Frog and Toad All Year
- First edition
- Author: Arnold Lobel
- Illustrator: Arnold Lobel
- Series: Frog and Toad
- Subject: Friendship
- Genre: Children's picture book, short story collection
- Publisher: Harper & Row (I Can Read)
- Publication date: August 1, 1976
- Publication place: United States
- Pages: 64 pp.
- ISBN: 9780060239503
- OCLC: 873644795
- LC Class: PZ7.L7795 Fq3
- Preceded by: Frog and Toad Together
- Followed by: Days With Frog and Toad

= Frog and Toad All Year =

1976 children's book by Arnold Lobel

Frog and Toad All Year is an American picture book written and illustrated by Arnold Lobel, published by Harper & Row in 1976. It is the third book in the Frog and Toad series, whose four books completed by Lobel each comprises five easy-to-read short stories.

== Characters ==
The two friends, Frog and Toad, are portrayed by the author with human-like personalities and amphibian appearance. The situations in which they find themselves are a cross between the human and animal worlds. Along with Lobel's other Frog and Toad books, Frog and Toad All Year is valued by experts in children's literature for its portrayal of the value of friendship.

== Summary ==

Friends Frog and Toad, who have quite different personalities, have adventures through the seasons.

=== Down the Hill ===
Frog invites Toad to go sledding with him. While Toad does not want to, he is forced to join against his will. The trip doesn't go as planned after Frog falls off the sled as it goes out of control. Afterwards, Toad opts to continue spending Winter indoors.

=== The Corner ===
One rainy day in Frog's house, Frog recalls how he searched for Spring around various corners when he was very young, but found nothing. He eventually found it around the corner of his house. This prompts him and Toad to do another search around Frog's house after the rain clears.

=== Ice Cream ===
Toad finds himself in a sticky situation when he buys ice cream cones for himself and Frog one hot summer day. The ice cream pours over him, making him look like a monster that scares away nearby animals. He eventually falls into the lake, washing the ice cream.

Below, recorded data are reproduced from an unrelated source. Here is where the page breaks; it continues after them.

Pathway: Proteasome - Theileria annulata
KEGG pathway tan03050
Organism: Theileria annulata (Eukaryotes > Protists > Alveolates > Apicomplexans)
Class: Genetic Information Processing > Folding, sorting and degradation

The proteasome is a protein-destroying apparatus involved in many essential cellular functions, such as regulation of cell cycle, cell differentiation, signal transduction pathways, antigen processing for appropriate immune responses, stress signaling, inflammatory responses, and apoptosis. It is capable of degrading a variety of cellular proteins in a rapid and timely fashion and most substrate proteins are modified by ubiquitin before their degradation by the proteasome. The proteasome is a large protein complex consisting of a proteolytic core called the 20S particle and ancillary factors that regulate its activity in various ways. The most common form is the 26S proteasome containing one 20S core particle and two 19S regulatory particles that enable the proteasome to degrade ubiquitinated proteins by an ATP-dependent mechanism. Another form is the immunoproteasome containing two 11S regulatory particles, PA28 alpha and PA28 beta, which are induced by interferon gamma under the conditions of intensified immune response. Other regulatory particles include PA28 gamma and PA200. Although PA28 gamma also belongs to a family of activators of the 20S proteasome, it is localized within the nucleus and forms a homoheptamer. PA28 gamma has been implicated in the regulation of cell cycle progression and apoptosis. PA200 has been identified as a large nuclear protein that stimulates proteasomal hydrolysis of peptides.

Genes
  TA08435: hypothetical protein, conserved [K03033]
  TA14975: 26S proteasome non-ATPase regulatory subunit 12, putative [K03035]
  TA10120: proteasome subunit, putative [K03036]
  TA08210: 26S proteasome regulatory subunit, putative [K03037]
  TA07380: 26S proteasome (regulatory) subunit, putative [K03038]
  TA07675: 26S proteasome subunit, putative [K03039]
  TA11850: proteasome regulatory subunit, putative [K03030]
  TA02555: 26S proteasome regulatory subunit, putative [K03031]
  TA07700: hypothetical protein, conserved [K10881]
  TA08080: hypothetical protein, conserved [K03029]
  TA06145: 26S proteasome regulatory subunit, putative [K03028]
  TA08355: 26S proteasome regulatory subunit, putative [K03032]
  TA12640: adhesion regulation modulator (ARM) protein, putative [K06691]
  TA06255: 26S proteasome subunit, putative [K03061]
  TA05950: 26S proteasome subunit 4, putative [K03062]
  TA15700: 26S proteasome ATPase subunit (Rpt6A homologue), putative [K03066]
  TA09310: 26S proteasome ATPase subunit, putative [K03064]
  TA21405: 226S proteasome regulatory particle, putative [K03065]
  TA17225: 26s protease regulatory subunit, putative [K03063]
  TA15430: subunit of proteaseome activator complex, putative [K06697]
  TA08070: proteasome subunit (alpha type 6 homologue), putative [K02730; EC 3.4.25.1]
  TA18320: proteasome subunit alpha type 2, putative [K02726; EC 3.4.25.1]
  TA11350: proteasome subunit, putative [K02728; EC 3.4.25.1]
  TA11345: proteasome subunit, putative [K02731; EC 3.4.25.1]
  TA20200: proteasome subunit alpha type 5-2, putative [K02729; EC 3.4.25.1]
  TA15875: proteasome subunit alpha type 1, putative [K02725; EC 3.4.25.1]
  TA15900: proteasome subunit alpha type 1, putative [K02725; EC 3.4.25.1]
  TA03785: proteasome subnit, putative [K02727; EC 3.4.25.1]
  TA13865: proteasome subunit y, putative [K02738; EC 3.4.25.1]
  TA06335: proteasome subunit beta 7, putative [K02739; EC 3.4.25.1]
  TA10875: proteasome beta 3 subunit, putative [K02735; EC 3.4.25.1]
  TA19315: proteasome subunit beta type 2, putative [K02734; EC 3.4.25.1]
  TA06155: 20S proteasome beta 5 subunit, putative [K02737; EC 3.4.25.1]
  TA07815: proteasome subunit, putative [K02732; EC 3.4.25.1]
  TA04595: proteasome subunit, putative [K02736; EC 3.4.25.1]

Related pathways
  Ubiquitin mediated proteolysis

He and Frog buy new cones soon afterwards.

=== The Surprise ===
Frog and Toad secretly sneak out to rake the other's leaves, but an autumn wind gives the two an even bigger surprise.

=== Christmas Eve ===
Toad becomes concerned when Frog is late for their Christmas celebration, and considers some horrific possibilities, such as thinking that Frog either fell into a hole, got lost in the woods, or was attacked and possibly eaten by a coyote. Deciding to help, he finds a rope to get Frog out of the hole, a lantern to help Frog find his way out of the woods, and a frying pan to hit the coyote with to make its teeth fall out. Once outside, he finds Frog alive and well. It turns out Frog had simply taken some extra time to wrap a Christmas present. Once inside, Toad opens his present, which is a new clock to replace his broken old one. The two then spend the holiday together.

== Adaptations ==
The book has been adapted as a musical, written by Willie and Robert Reale and entitled A Year with Frog and Toad, opened on Broadway, and was also performed by the Second Story Repertory, by Children's Theatre Company in Minneapolis, and by the Chicago Children's Theatre, among others. The stories have also been produced as an audio book.

== Reception ==
Frog and Toad All Year won a Christopher Award in 1977. It is listed in The New York Times Parent's Guide to the Best Books for Children.

Kirkus Reviews wrote: "We miss some of the resonant psychological heft of this pair's previous experiences, but Frog and Toad can still transform the most ordinary seasonal activities into celebrations".